* _To do_: Repeat each line, word for word, from the one containing "- TMEM216 (transmembrane protein 216)" through the last line of the entries, and include no other output.

#### Task inputs ####

PI4KAP2 (Homo sapiens): relations recorded in curated interaction databases

PI4KAP2 interacts with APPBP2 (IntAct/BioGRID) [PMID 16189514, 25416956]; ECE2 (BioGRID) [PMID 33961781]; EEF1AKMT4 (BioGRID) [PMID 33961781]; EEF1AKMT4-ECE2 (BioGRID) [PMID 33961781]; GSTCD (BioGRID) [PMID 33961781]; PI4KA (BioGRID) [PMID 33961781].
# Mesoaxial polydactyly

Organism: Homo sapiens
Source: DisGeNET, all sources
Class: Anatomical Abnormality

Score 0.1 to 0.3 (9):
- LZTFL1 (leucine zipper transcription factor like 1)
- PDE6D (phosphodiesterase 6D)
- OFD1 (OFD1 centriole and centriolar satellite protein)
- KIAA0753 (KIAA0753)
- TCTN3 (tectonic family member 3)
- TMEM216 (transmembrane protein 216)
- CPLANE1 (ciliogenesis and planar polarity effector complex subunit 1)
- FAM149B1 (family with sequence similarity 149 member B1)
- KIF7 (kinesin family member 7)

UMLS: C1848595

####

* _Solution to this exercise_:
- TMEM216 (transmembrane protein 216)
- CPLANE1 (ciliogenesis and planar polarity effector complex subunit 1)
- FAM149B1 (family with sequence similarity 149 member B1)
- KIF7 (kinesin family member 7)

UMLS: C1848595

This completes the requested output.